Company D (Ranger), 151st Infantry was the sole divisional element (and one of a small number of National Guard units) mobilized for service in the Republic of Vietnam and was one of the most highly decorated units to serve in that conflict.

In 1996, over 7,000 soldiers from the 38th Infantry Division (from Indiana, Ohio, and Michigan) supported the Centennial Olympic Games in Atlanta, Georgia.

In 1996–1997, Echo Battery (Target Acquisition) 139th Field Artillery deployed to Bosnia as part of peacekeeping operations in the former Yugoslavia.

Also in 1998 the 76th Infantry Brigade (Separate) was selected to participate in a training deployment in the summer of 2000 to the Joint Readiness Training Center (JRTC) at Fort Polk, LA. The 38th Division Support Command (DISCOM) supported the JRTC rotation by operating the logistics support area (LSA), while many units within the division provided equipment and manpower to support the 76th Brigade.

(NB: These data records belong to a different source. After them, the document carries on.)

Pathway: JAK-STAT signaling pathway - Myotis davidii (David's myotis)
KEGG pathway myd04630
Organism: Myotis davidii (David's myotis) (Eukaryotes > Animals > Mammals > Chiroptera)
Class: Environmental Information Processing > Signal transduction

The Janus kinase/signal transducers and activators of transcription (JAK/STAT) pathway is one of a handful of pleiotropic cascades used to transduce a multitude of signals for development and homeostasis in animals, from humans to flies. In mammals, the JAK/STAT pathway is the principal signaling mechanism for a wide array of cytokines and growth factors. Following the binding of cytokines to their cognate receptor, STATs are activated by members of the JAK family of tyrosine kinases. Once activated, they dimerize and translocate to the nucleus and modulate the expression of target genes. In addition to the activation of STATs, JAKs mediate the recruitment of other molecules such as the MAP kinases, PI3 kinase etc. These molecules process downstream signals via the Ras-Raf-MAP kinase and PI3 kinase pathways which results in the activation of additional transcription factors.

Interactions and regulation (reference wiring, genes placed by orthology)
IL2 group (IL2, IL4, IL7, IL9, IL15, IL21, TSLP) activates the complex of IL2RA group (IL2RA, IL2RB, IL2RG, IL4R, IL7R, IL9R, IL15RA, IL21R, 102771421 [TSLPR]) + JAK1/JAK3.
The complex of IL2RA group + JAK1/JAK3 activates STAT1 group (STAT1, STAT3, STAT5A, STAT6) by phosphorylation.
STAT1 group changes state to STAT1 group.
STAT1 group induces expression of CISH, SOCS1 group (SOCS1, SOCS2, SOCS4, SOCS5, SOCS7, SOCS6), BCL2, BCL2L1, PIM1, MYC, CCND1/CCND2/CCND3, CDKN1A, AOX1/102771691 [AOX] and GFAP.
CISH inhibits STAT1 group, STAT5A, STAT1/STAT3/STAT6, STAT3, STAT3/STAT4, STAT3/STAT5A, STAT1/STAT2 and STAT1/STAT3.
STAT3 changes state to STAT3.
STAT3 induces expression of CISH, SOCS1 group, BCL2, BCL2L1, PIM1, MYC, CCND1/CCND2/CCND3, CDKN1A, AOX1/102771691 [AOX] and GFAP.
SOCS1 group inhibits JAK1/JAK3, JAK2, the complex of JAK1/JAK2 + TYK2, the complex of JAK1/JAK3 + TYK2, the complex of JAK2 + TYK2, the complex of JAK1 + TYK2 and JAK1/JAK2.
JAK1/JAK3 activates PTPN11 and PIK3CA group (PIK3CA, PIK3CB, PIK3CD, PIK3R1, PIK3R3, PIK3R2) by phosphorylation.
PIK3CA group indirectly activates AKT3/AKT2.
AKT3/AKT2 indirectly activates MTOR.
The complex of JAK1/JAK3 + TYK2 activates PTPN11 and PIK3CA group by phosphorylation.
The complex of JAK1/JAK2 + TYK2 activates PTPN11 and PIK3CA group by phosphorylation.
JAK2 activates PTPN11 and PIK3CA group by phosphorylation.
The complex of JAK1 + TYK2 activates PTPN11 and PIK3CA group by phosphorylation.
The complex of JAK2 + TYK2 activates PTPN11 and PIK3CA group by phosphorylation.
JAK1/JAK2 activates PTPN11 and PIK3CA group by phosphorylation.
STAT1/STAT3/STAT6 changes state to STAT1/STAT3/STAT6.
STAT1/STAT3/STAT6 induces expression of CISH, SOCS1 group, BCL2, BCL2L1, PIM1, MYC, CCND1/CCND2/CCND3, CDKN1A, AOX1/102771691 [AOX] and GFAP.
STAT5A changes state to STAT5A.
STAT5A induces expression of CISH, SOCS1 group, BCL2, BCL2L1, PIM1, MYC, CCND1/CCND2/CCND3, CDKN1A, AOX1/102771691 [AOX] and GFAP.
STAT1/STAT2 changes state to STAT1/STAT2.
STAT1/STAT2 induces expression of CISH, SOCS1 group, BCL2, BCL2L1, PIM1, MYC, CCND1/CCND2/CCND3, CDKN1A, AOX1/102771691 [AOX] and GFAP.
STAT3/STAT5A changes state to STAT3/STAT5A.
STAT3/STAT5A induces expression of CISH, SOCS1 group, BCL2, BCL2L1, PIM1, MYC, CCND1/CCND2/CCND3, CDKN1A, AOX1/102771691 [AOX] and GFAP.
STAT3/STAT4 changes state to STAT3/STAT4.
STAT3/STAT4 induces expression of CISH, SOCS1 group, BCL2, BCL2L1, PIM1, MYC, CCND1/CCND2/CCND3, CDKN1A, AOX1/102771691 [AOX] and GFAP.
STAT1/STAT3 changes state to STAT1/STAT3.
STAT1/STAT3 induces expression of CISH, SOCS1 group, BCL2, BCL2L1, PIM1, MYC, CCND1/CCND2/CCND3, CDKN1A, AOX1/102771691 [AOX] and GFAP.
STAT1/STAT3 changes state to STAT1/STAT3.
STAT1/STAT3 induces expression of CISH, SOCS1 group, BCL2, BCL2L1, PIM1, MYC, CCND1/CCND2/CCND3, CDKN1A, AOX1/102771691 [AOX] and GFAP.
PTPN2 inhibits JAK1/JAK3, JAK2, the complex of JAK1/JAK2 + TYK2, the complex of JAK1/JAK3 + TYK2, the complex of JAK2 + TYK2, the complex of JAK1 + TYK2 and JAK1/JAK2 by dephosphorylation.
PTPN6 inhibits JAK1/JAK3, JAK2, the complex of JAK1/JAK2 + TYK2, the complex of JAK1/JAK3 + TYK2, the complex of JAK2 + TYK2, the complex of JAK1 + TYK2 and JAK1/JAK2 by dephosphorylation.
STAM2/STAM activates JAK1/JAK3, JAK2, the complex of JAK1/JAK2 + TYK2, the complex of JAK1/JAK3 + TYK2, the complex of JAK2 + TYK2, the complex of JAK1 + TYK2 and JAK1/JAK2.
IL5/CSF2 activates the complex of JAK2 + IL5RA/CSF2RB/102758217 [IL3RA].
The complex of JAK2 + IL5RA/CSF2RB/102758217 [IL3RA] activates STAT5A by phosphorylation.
IL6 group (IL6, IL13, IL27, OSM, CNTF, CLCF1) activates the complex of JAK1/JAK2 + IL4R group (IL4R, IL6R, IL6ST, IL11RA, IL13RA1, IL13RA2, IL27RA, IL31RA, OSMR, LIFR, CNTFR) + TYK2.
The complex of JAK1/JAK2 + IL4R group + TYK2 activates STAT1/STAT3/STAT6 by phosphorylation.
IL10 group (IL10, IL19, IL22, IL20, IL24, IL26) activates the complex of IL10RA group (IL10RA, IL10RB, IL20RA, IL20RB, IL22RA1, IL22RA2) + JAK1/JAK3 + TYK2.
The complex of IL10RA group + JAK1/JAK3 + TYK2 activates STAT3 by phosphorylation.
PTPN2 inhibits STAT1 group, STAT5A, STAT1/STAT3/STAT6, STAT3, STAT3/STAT4, STAT3/STAT5A, STAT1/STAT2 and STAT1/STAT3 by dephosphorylation.
PIAS1 group (PIAS1, PIAS2, PIAS3, PIAS4) inhibits STAT1 group, STAT5A, STAT1/STAT3/STAT6, STAT3, STAT3/STAT4, STAT3/STAT5A, STAT1/STAT2 and STAT1/STAT3.
IL12A/IL12B/IL23A activates the complex of JAK2 + IL12RB1/IL12RB2/IL23R + TYK2.
The complex of JAK2 + IL12RB1/IL12RB2/IL23R + TYK2 activates STAT3/STAT4 by phosphorylation.
EPO group (EPO, PRL, THPO, CSF3, LEP, 102761658 [GH]) activates the complex of JAK2 + EPOR group (EPOR, GHR, PRLR, MPL, CSF3R, LEPR).
The complex of JAK2 + EPOR group activates STAT3/STAT5A by phosphorylation.
IFNB1 group (IFNB1, IFNE, IFNK, IFNL3, 102766079 [IFNA], 102774772 [IFNL2_3], 102759213 [IFNW], 102760074 [IFNW]) activates the complex of JAK1 + IFNAR1 group (IFNAR1, IFNAR2, IFNLR1, IL10RB) + TYK2.
The complex of JAK1 + IFNAR1 group + TYK2 activates STAT1/STAT2 by phosphorylation.
EP300/CREBBP activates STAT1 group, STAT5A, STAT1/STAT3/STAT6, STAT3, STAT3/STAT4, STAT3/STAT5A, STAT1/STAT2 and STAT1/STAT3.
FHL1/102766362 [FHL1] ubiquitinates STAT1 group, STAT5A, STAT1/STAT3/STAT6, STAT3, STAT3/STAT4, STAT3/STAT5A, STAT1/STAT2 and STAT1/STAT3.
IFNG activates the complex of JAK1/JAK2 + IFNGR1/IFNGR2.
The complex of JAK1/JAK2 + IFNGR1/IFNGR2 activates STAT1/STAT3 by phosphorylation.
EGF/PDGFA/PDGFB activates the complex of JAK1/JAK2 + EGFR/PDGFRA/PDGFRB.
The complex of JAK1/JAK2 + EGFR/PDGFRA/PDGFRB activates STAT1/STAT3 by phosphorylation.
IRF9 binds STAT1/STAT2.
The complex of GRB2 + PTPN11 activates SOS2/SOS1.
SOS2/SOS1 activates HRAS.
HRAS activates RAF1.
EMBL GEMs Nocardiopsis dassonvillei subsp dassonvillei DSM 43111: Glycerolipid metabolism
Organism: Nocardiopsis dassonvillei subsp dassonvillei DSM 43111
3 reactions and 6 genes.
The model file names no subsystems; reactions are grouped by the subsystem or pathway that their identifiers have in BiGG, VMH, KEGG or MetaCyc.

1. Alcohol dehydrogenase  glycerol  NADP (ALCD19y), EC 1.1.1.72
   D-Glyceraldehyde + H+ + NADPH => Glycerol + NADP+  (cytosol)
   Genes: ACSUPP_RS17430

2. Dihydroxyacetone kinase (DHAK), EC 2.7.1.29
   ATP + Dihydroxyacetone => ADP + Dihydroxyacetone phosphate + H+  (cytosol)
   Genes: ACSUPP_RS16035

3. D-Glyceraldehyde dehydrogenase (GLYALDDr), EC 1.2.1.3
   D-Glyceraldehyde + H2O + NAD+ => (R)-Glycerate + 2 H+ + NADH  (cytosol)
   Genes: ACSUPP_RS06620 or WP_013152964.1 or ACSUPP_RS19735 or exaC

The equipment deployment from Indiana to JRTC was via river barge, among the largest moves of equipment for Indiana units since World War II.

=== Post 9/11 ===
Since the 11 September 2001 terrorist attacks, the 38th Infantry Division has provided headquarters and forces for a variety of operational rotations including Operation Iraqi Freedom (Iraq), Operation Enduring Freedom (Afghanistan and Cuba), Operation Joint Forge (Bosnia), Operation Joint Guardian (Kosovo), Combined Joint Task Force - Horn of Africa (Djibouti), Multinational Force and Observers (Egypt), United States Air Forces Europe (USAFE) Force Protection (England, Germany, Italy, and Belgium), Operation Noble Eagle (Continental United States) Rotations I through IV, Operation Desert Watch and Operation Desert Spring (Kuwait), and Operation Spartan Shield.

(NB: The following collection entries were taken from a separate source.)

Lipoate biosynthesis in Methylobacterium nodulans ORS 2060

Genome GCF_000022085.1 (Alphaproteobacteria); 2 of 3 orthologous groups present.

- LipA, Lipoate synthase (COG0320; EC 2.8.1.8): MNOD_RS30825 (WP_015932875.1, 320 aa)
- LipB, Lipoate-protein ligase B (COG0321; EC 2.3.1.181): MNOD_RS29765 (WP_015932681.1, 236 aa)
Not found in this genome: LplA (COG0095)
Lipoate biosynthesis in Frederiksenia canicola HPA 21

Genome GCF_011455495.1 (Gammaproteobacteria); 2 of 3 orthologous groups present.

- LipA, Lipoate synthase (COG0320; EC 2.8.1.8): A4G17_RS02625 (WP_123957376.1, 320 aa)
  [[Fe-S] cluster scaffold protein carrying a second [4Fe-4S](2+) cluster] + N(6)-octanoyl-L-lysyl-[protein] + 2 oxidized [2Fe-2S]-[ferredoxin] + 2 S-adenosyl-L-methionine + 4 H(+) = [[Fe-S] cluster scaffold protein] + N(6)-[(R)-dihydrolipoyl]-L-lysyl-[protein] + 4 Fe(3+) + 2 hydrogen sulfide + 2 5'-deoxyadenosine + 2 L-methionine + 2 reduced [2Fe-2S]-[ferredoxin]
- LipB, Lipoate-protein ligase B (COG0321; EC 2.3.1.181): A4G17_RS02630 (WP_123957375.1, 220 aa)
  octanoyl-[ACP] + L-lysyl-[protein] = N(6)-octanoyl-L-lysyl-[protein] + holo-[ACP] + H(+)
Not found in this genome: LplA (COG0095)
Plasma lipoprotein remodeling

Organism: Xenopus tropicalis
Source: Reactome R-XTR-8963899; GO: plasma lipoprotein particle remodeling (GO:0034369)

Inferred computationally, by protein orthology, from the curated human pathway; names of forms and residue numbers follow that pathway's proteins.

Parent pathway: Lipoprotein metabolism
Contains the pathways:
- Assembly of active LPL and LIPC lipase complexes
- HDL remodeling
- LDL remodeling

Evidence (PubMed): 14748717, 10488948, 14748713

Participating genes (sub-pathways included) (13): A0A6I8T1L6, abcg1, alb, apoa1, cetp, lcat, lipc, lipg, lmf1, lmf2, lpl, p4hb, pltp
Organism: Tripterygium wilfordii
Source: MapMan bin assignment (PLAZA 5.0)

Genes assigned to this bin (2):
- TWI32G1006
- TWI34G0516

MapMan bin: Nucleotide metabolism > pyrimidines > catabolism > cytidine deaminase
Identifier: 6.2.4.2
Parent terms: is a Nucleotide metabolism > pyrimidines > catabolism
# Biosynthesis of various plant secondary metabolites - Thalassospira marina
KEGG pathway thac00999
Organism: Thalassospira marina (Prokaryotes > Bacteria > Alphaproteobacteria > Thalassospira)
Class: Metabolism > Biosynthesis of other secondary metabolites

Reactions:
  L-Methionine => S-Adenosyl-L-methionine. Orthophosphate + Diphosphate + S-Adenosyl-L-methionine <=> ATP + L-Methionine + H2O (R00177, EC 2.5.1.6). Catalysed by S-adenosylmethionine synthetase: CSC3H3_19940.
  3-Dehydroshikimate => 3,5-Dehydroshikimate. 3-Dehydroshikimate + NADP+ <=> 3,5-Dehydroshikimate + NADPH + H+ (R12885, EC 1.1.1.25). Catalysed by shikimate dehydrogenase: CSC3H3_19575.
Organism: Heterocephalus glaber
Source: Rat Genome Database Pathway Ontology annotations
Evidence codes: ISO sequence orthology

Genes annotated directly (1):
- Sos1 (SOS Ras/Rac guanine nucleotide exchange factor 1): ISO PMID:15728722

Further genes annotated to more specific terms (5):
Rheb, Tp73, Ager, Erbb2, Hmga2

Pathway: Ras family mediated signaling pathway
The Ras family mediated signaling pathways are primarily involved in the regulation of gene expression.
Identifier: PW:0000158
Parent terms: is a Ras superfamily mediated signaling pathway
Child terms with annotated genes: Rheb mediated signaling pathway (1); Ras mediated signaling pathway (4)
CTP biosynthesis via de novo pathway in Pasteurella bettyae CCUG 2042

Class: Pyrimidine metabolism. Proteins placed by automatic annotation (unreviewed entries).

Sub-pathway: UDP from UMP (UMPK route)
Step 1 of 1: UMP kinase (EC 2.7.4.22). Genes: pyrH (HMPREF1052_0736, I3D6H1)
  UMP + ATP = UDP + ADP [RHEA:24400]

Sub-pathway: CTP from UDP
Step 2 of 2: CTP synthase (glutamine hydrolyzing) (EC 6.3.4.2). Genes: pyrG (HMPREF1052_0651, I3D691)
  UTP + L-glutamine + ATP + H2O = CTP + L-glutamate + ADP + phosphate + 2 H(+) [RHEA:26426]
  UTP + NH4(+) + ATP = CTP + ADP + phosphate + 2 H(+) [RHEA:16597]
  L-glutamine + H2O = L-glutamate + NH4(+) [RHEA:15889]
CTP biosynthesis via de novo pathway in Micromonospora taraxaci

Class: Pyrimidine metabolism. Proteins placed by automatic annotation (unreviewed entries).

Sub-pathway: UDP from UMP (UMPK route)
Step 1 of 1: UMP kinase (EC 2.7.4.22). Genes: pyrH (FHU34_115502, A0A561W8B0)
  UMP + ATP = UDP + ADP [RHEA:24400]

Sub-pathway: CTP from UDP
Step 2 of 2: CTP synthase (glutamine hydrolyzing) (EC 6.3.4.2). Genes: pyrG (FHU34_114429, A0A561W5D5)
  UTP + L-glutamine + ATP + H2O = CTP + L-glutamate + ADP + phosphate + 2 H(+) [RHEA:26426]
  L-glutamine + H2O = L-glutamate + NH4(+) [RHEA:15889]
  UTP + NH4(+) + ATP = CTP + ADP + phosphate + 2 H(+) [RHEA:16597]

=== Hurricane Katrina relief efforts ===
On 29 August 2005, Hurricane Katrina made final landfall in Mississippi, causing tremendous damage which quickly overwhelmed state agencies. The governor of Mississippi appealed to other states for National Guard units to assist in the response. The rapid influx of Guard units from various states, although sorely needed, overwhelmed the Mississippi National Guard's ability to coordinate the military efforts. Accordingly, National Guard Bureau activated the headquarters of the 38th Infantry Division on 30 August to deploy to Mississippi and assist the Mississippi Adjutant General (TAG) with command and control efforts. Commanded by Major General (MG) Gregory Vadnais, the advanced party of the division deployed on 31 August 2005, while the main body departed Indianapolis by convoy on Saturday, 3 September 2005. Organized as Task Force (TF) Cyclone, the Division established command post operations in Gulfport Mississippi, focused on providing local security, road clearance, and delivery of essential humanitarian assistance. By the time TF Cyclone fully assumed mission on 4 September, roughly 7500 Guardsmen were on duty inside Mississippi. Final strength of TF Cyclone peaked at 15,500 on 7 September, with elements of the division engaged in missions until transfer of authority back to Mississippi began on 15 September 2005.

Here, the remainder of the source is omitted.